There is a similar story about my Uncle Mac.  Apparently, one of the workers got caught doing something, no one really remembers, but everyone does remember that he accused Uncle Mac of ratting him out and being an Uncle Tom.  Now you have to understand that Uncle Mac is probably the quietest in my family but that quietness doesn’t mean he is going to tolerate disrespect… so Uncle Mac held the man at knifepoint and let him know what would happen the next time he came at him like that.   The man ran straight to Uncle Bay who, by that time, was a manager at this new factory where Uncle Mac worked.  Uncle Bay just told the man: Well, he didn’t cut you, did you?  You look alright.   Now some of the more bougsie types might cringe at the knife in this story, but I don’t have that issue.  The man got what he had coming: don’t dish out something you can’t take in return.  You don’t get sympathy and coddling when you choose to be stupid. Uncle Bay taught me that and he taught me that you don’t take the side of someone who is WRONG and disrespects your people, that’s not where you put your allegiance and you let them always know it too.  This goes for black folk who want to do wrong and then come at you sideways disrespectfully too— this is that real equal opportunity right here.  Sense wiseness doesn’t let you forsake real allies and loyalties.

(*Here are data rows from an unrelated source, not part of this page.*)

Organism: Saccharomyces cerevisiae
Category: Metabolite Pathway / Metabolic

Reactions and transport
1. Hydrogen Ion + Glycerone phosphate + NADPH => NADP + Glycerol 3-phosphate
2. (2E)-Hexadecenoyl-CoA + Glycerol 3-phosphate => Coenzyme A + 1-palmitoylglycerol 3-phosphate; catalyst: Glycerol-3-phosphate O-acyltransferase (GPT2, SCT1)
3. Palmityl-CoA + 1-palmitoylglycerol 3-phosphate => Coenzyme A + PA(10:0/14:0); catalyst: oleoyl-CoA: lysophosphatidate acyltransferase (LOA1, ALE1, TGL4, SLC1, TGL5)
4. Transport: PA(10:0/14:0) [Mitochondrial Outer Membrane] => PA(10:0/14:0) [Inner Membrane]; transporter: Ups1/Mdm35p heterodimer (UPS1, MDM35)
5. Transport: PA(10:0/14:0) [Endoplasmic Reticulum] => PA(10:0/14:0) [Mitochondrial Outer Membrane]; transporter: ERMES COMPLEX (MMM1, MDM12, MDM10, MDM34)
6. PA(10:0/14:0) + Cytidine triphosphate + Hydrogen Ion => CDP-DG(10:0/14:0) + Pyrophosphate; catalyst: Phosphatidate cytidylyltransferase (CDS1, TAM41); EC 2.7.7.41
7. CDP-DG(10:0/14:0) + Glycerol 3-phosphate => Cytidine monophosphate + PGP(16:0/16:0) + Hydrogen Ion; catalyst: CDP-diacylglycerol--glycerol-3-phosphate 3-phosphatidyltransferase (PGS1); EC 2.7.8.5
8. Water + PGP(16:0/16:0) => PG(16:0/16:0) + Phosphate; catalyst: Phosphatidylglycerophosphatase GEP4, mitochondrial (GEP4); EC 3.1.3.27
9. PG(16:0/16:0) + CDP-DG(22:0/24:1(9Z)) => Cytidine monophosphate + Hydrogen Ion + CL(10:0/14:0/22:0/24:1(9Z)); catalyst: Cardiolipin synthase (CMP-forming) (CRD1); EC 2.7.8.41
10. CL(10:0/14:0/22:0/24:1(9Z)) => CL(10:0/14:0/22:0/24:1(9Z)) (the change is not specified)
11. CL(10:0/14:0/22:0/24:1(9Z)) => 1-MLCL(0:0/10:0/14:0/22:0); catalyst: lipase Cldp1 (CENPK1137D_3078)
12. 1-MLCL(0:0/10:0/14:0/22:0) => 2-MLCL(10:0/14:0/22:0/0:0)
13. 2-MLCL(10:0/14:0/22:0/0:0) => 2-MLCL(10:0/14:0/22:0/0:0) (the change is not specified)
14. 2-MLCL(10:0/14:0/22:0/0:0) => CL(10:0/14:0/22:0/24:1(9Z)); catalyst: transacylase Taz1p (CENPK1137D_1833)

Proteins
Glycerol-3-phosphate O-acyltransferase 2 (GPT2, P36148); Glycerol-3-phosphate O-acyltransferase 1 (SCT1, P32784); acyl-CoA:lyso-phospholipid acyltransferase (ALE1, Q08548); Probable 1-acyl-sn-glycerol-3-phosphate acyltransferase (SLC1, P33333); Lipase 4 (TGL4, P36165); Lysophosphatidic acid:oleoyl-CoA acyltransferase 1 (LOA1, Q06508); Lipase 5 (TGL5, Q12043); CDP-diacylglycerol--glycerol-3-phosphate 3-phosphatidyltransferase (PGS1, P25578); Phosphatidate cytidylyltransferase, mitochondrial (TAM41, P53230); Phosphatidylglycerophosphatase GEP4, mitochondrial (GEP4, P38812); Protein UPS1, mitochondrial (UPS1, Q05776); Mitochondrial distribution and morphology protein 34 (MDM34, P53083); Phosphatidate cytidylyltransferase (CDS1, P38221); Mitochondrial distribution and morphology protein 35 (MDM35, O60200); Maintenance of mitochondrial morphology protein 1 (MMM1, P41800); Mitochondrial distribution and morphology protein 10 (MDM10, P18409); Mitochondrial distribution and morphology protein 12 (MDM12, Q92328); Cardiolipin synthase (CMP-forming) (CRD1, Q07560); lipase Cldp1 (CENPK1137D_3078, N1P9W4); transacylase Taz1p (CENPK1137D_1833, N1NWI7)

Metabolites
(2E)-Hexadecenoyl-CoA; 1-MLCL(0:0/10:0/14:0/22:0); 1-palmitoylglycerol 3-phosphate; 2-MLCL(10:0/14:0/22:0/0:0); CDP-DG(10:0/14:0); CDP-DG(22:0/24:1(9Z)); CL(10:0/14:0/22:0/24:1(9Z)); Coenzyme A; Cytidine monophosphate; Cytidine triphosphate; Glycerol 3-phosphate; Glycerone phosphate; Hydrogen Ion; NADP; NADPH; PA(10:0/14:0); PG(16:0/16:0); PGP(16:0/16:0); Palmityl-CoA; Phosphate; Pyrophosphate; Water

Description
The biosynthesis of cardiolipin (CL) begins in the endoplasmic reticulum. Glycerone phosphate interacts with an NADPH resulting in the release of NADP and glycerol 3-phosphate. Glycerol 3-phosphate reacts with glycerol-3-phosphate O-acyltransferase resulting in the release of 1-acyl-sn-glycerol 3-phosphate (lysophosphatidic acid or LysoPA). The resulting compound reacts with an acyl-CoA via lysophosphatidate acyltransferase, resulting in the release of a phosphatidic acid (PA or 1,2-diacyl-sn-glycerol 3-phosphate). Phosphatidic acid is transported to the mitochondrial outer membrane. Once in, it gets transported into the mitochondrial inner membrane. The phosphatidic acid reacts with cytidine triphosphate through a phosphatidate cytidyltransferase resulting in the release of a CDP-diacylglycerol (CDP-DG). The resulting compound reacts with a glycerol 3-phosphate through a CDP-diacylglycerol-glycerol-3-phosphate 3-phosphatidyltransferase resulting in the release of cytidine monophosphate and phosphatidylglycerophosphate (PGP). PGP reacts with phosphatidylglycerophosphatase GEP4 resulting in the release of phosphatidylglycerol (PG). PG reacts with a CDP-DG through a cardiolipin synthase resulting in the release of CL and cytidine monophosphate. Cardiolipin remodelling begins with the removal of an acyl chain to form 1-monolysocardiolipin (1-MLCL) via the lipase Cld1p. This is followed by the enzyme Taz1p transferring an acyl chain from a phospholipid (e.g. phosphatidylcholine) to reform cardiolipin.

References
PMID 8196651, PMID 7961476, PMID 15210723, PMID 7476212, PMID 8789261, PMID 9169874, PMID 11544256, PMID 8196765, PMID 24374639, PMID 7608137, PMID 1332308, PMID 8972579, PMID 8203164

Pathway: Cardiolipin Biosynthesis CL(10:0/14:0/22:0/24:1(9Z)) (SMP0003436, PW004234)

nyansapo-wisdom-knot_design

Yes, I am using sense wiseness as a racial concept here.  If you have been told by every form of media that the darkness of your smooth skin, the thickness of your kinky curls, the fullness of your perfect lips, and the soul-stirring curves of your hips/thighs/backside are ALL WRONG, you need some hardcore sense wiseness to know these are lies and to see the beauty that everyone denies.  You need sense wiseness to know the truth behind a jury and judge of white women who say an unarmed black boy is a danger and should be killed.  You need sense wiseness to know that no, there’s nothing wrong with you when you see the white graduate students and faculty around you get support, nurture, and get-out-of-jail free-passes that you don’t. You need sense wiseness to know that your people are not unhuman, unlovable, unpretty even when the world suggests otherwise.   Every group does not have to cultivate sense wiseness like this; sense wiseness is what you need to counter dominance and power so those who represent that are not part of this counter-system.   Sense wiseness is what lets you question the dogma of a world that denigrates you and tries to control your thinking and action.  Certainly not all black people have it… and surviving this world won’t be easy for them.

My family taught me who to trust and who not to trust, who is real and who is domesticated. I know a white supremacist when I see one and I know someone who is acting in the service of white supremacy. I know what it means to be loyal and I know who my allegiances are reserved for.  I call all that sense wiseness and I am grateful for it.